Cas pratique : l’Audiencia Nacional

La judiciarisation du processus d’indépendance de la Catalogne et son internationalisation ont mis en exergue la confusion qui règne chez les traducteurs et de nombreux journalistes de la presse écrite à l’heure de traduire le nom des juridictions.

Le cas de l’Audiencia Nacional

Cette juridiction espagnole est régie au chapitre II, titre IV, livre I, articles 62 à 69, de la loi organique 6/1985 du 1er juillet 1985 relative au pouvoir judiciaire (Ley Orgánica 6/1985, de 1 de julio, del Poder Judicial).

L’Audiencia Nacional siège à Madrid.

Ressort : juridiction nationale.

Organisation : 4 chambres. Chambre d’appel, chambre pénale, chambre du contentieux administratif et chambre sociale.

Constat. Traduire « Audiencia Nacional » par « Audience Nationale » c’est trahir le droit et ajouter un non-sens à la confusion. En effet, cette traduction, telle qu’on la trouve dans de nombreux articles de presse et dans certaines traductions, nuit à l’original, à sa forme, à son sens et à sa lettre. Elle est aléatoire, infidèle et paresseuse.

Ce choix de traduction (Audience Nationale) pourrait avoir un sens si l’on y ajoutait une note de la traductrice ou du traducteur [NDT] ou une note de la rédaction [NDLR] dont le contenu pourrait être le suivant[1] :

« Cette juridiction s’organise en quatre chambres (chambre d’appel, chambre pénale, chambre du contentieux administratif et chambre sociale). Composition : un président, les présidents des chambres et un nombre de juges fixé par la loi. La chambre pénale juge les délits particulièrement graves, connaît des délits commis à l’étranger et de l’exécution des décisions rendues par les juridictions étrangères. Elle statue sur les recours contre les « juzgados centrales de instrucción » et les « juzgados centrales de lo penal ». La chambre du contentieux administratif juge les recours contre les actes émanant des ministres et secrétaires d’État. La chambre sociale est compétente en matière de conflits collectifs du travail et de conventions collectives de travail. La chambre d’appel (créée par la loi organique 19/2003) se prononce sur les recours contre les arrêts rendus par la chambre pénale. »

Une telle note est presque toujours ignorée. Paresse ? Méconnaissance ? Le lecteur francophone nage alors en pleine confusion. L’Audience Nationale ? Quésaco ?
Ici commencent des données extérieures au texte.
CRCGN008_HEPG2_24H:D23
Homo sapiens, Harmonizome dataset Carcinogenome Chemical Perturbation Carcinogenicity Signatures

citral 2.54 um perturbation at 24 h in HEPG2 (Carcinogenome)

Set type: small molecule perturbation
Association: gene-small molecule perturbation associations by differential expression of gene following small molecule perturbation
Measurement: gene expression by L1000 assay

Increased expression (35):
NUDT9, MLLT11, PPP1R13B, CHMP6, LCN2, P4HTM, PPARG, NOL3, RRS1, CCNA1, ZFP36, TIAM1, GPER1, ADAT1, JADE2, PTK2, KIF20A, HLA-DRA, MAPKAPK5, RPA3, GPATCH8, NMU, KLHL9, PSMB8, CYCS,
AXIN1, DDX42, SCYL3, KCNE4, CDC45, EPHA3, TLR4, JCAD, CRTAP, SHC1

Decreased expression (23):
- TSPAN4 (tetraspanin 4)
- SLC35F2 (solute carrier family 35 member F2)
- CCNB2 (cyclin B2)
- HLA-DMA (major histocompatibility complex, class II, DM alpha)
- FASTKD5 (FASTK mitochondrial RNA regulator 5)
- GNAS (GNAS complex locus)
- TLCD3A (TLC domain containing 3A)
- FBXL12 (F-box and leucine rich repeat protein 12)
- RNF167 (ring finger protein 167)
- MAPK13 (mitogen-activated protein kinase 13)
- TLE1 (TLE family member 1, transcriptional corepressor)
- DDX3Y (DEAD-box helicase 3 Y-linked)
- OXA1L (OXA1L mitochondrial inner membrane insertase)
- PDZD2 (PDZ domain containing 2)
- PLA2G15 (phospholipase A2 group XV)
- ST6GALNAC2 (ST6 N-acetylgalactosaminide alpha-2,6-sialyltransferase 2)
- REEP5 (receptor accessory protein 5)
- FUCA1 (alpha-L-fucosidase 1)
- IER3 (immediate early response 3)
- CDC25B (cell division cycle 25B)
- BMP4 (bone morphogenetic protein 4)
- VCP (valosin containing protein)
- DCK (deoxycytidine kinase)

Opinion. Je ne traduis jamais le nom des juridictions lorsqu’elles n’ont pas leur équivalent parfait dans la langue de destination. Le Tribunal Constitucional peut, par exemple, aisément être traduit par Conseil constitutionnel ou Tribunal constitutionnel, dans la mesure où ces deux juridictions, l’une espagnole, l’autre française, ont les mêmes compétences.

La question qui se pose ici est celle de la connaissance des institutions judiciaires du pays de la langue de départ, l’Espagne dans le présent cas pratique.

Traduire fidèlement exige de faire les recherches en amont, avant d’oser toute comparaison hasardeuse et toute traduction farfelue. L’Audiencia Nacional n’est pas une cour d’appel, elle n’est pas non plus l’Audience Nationale, elle n’admet aucune traduction fidèle dans la langue française car elle n’a pas son pendant dans nos institutions judiciaires.

Conclusion. L’original constitue toujours le point de référence. En ignorant l’original, votre traduction n’est ni fidèle, ni objective. Elle est donc hasardeuse, confuse et inappropriée.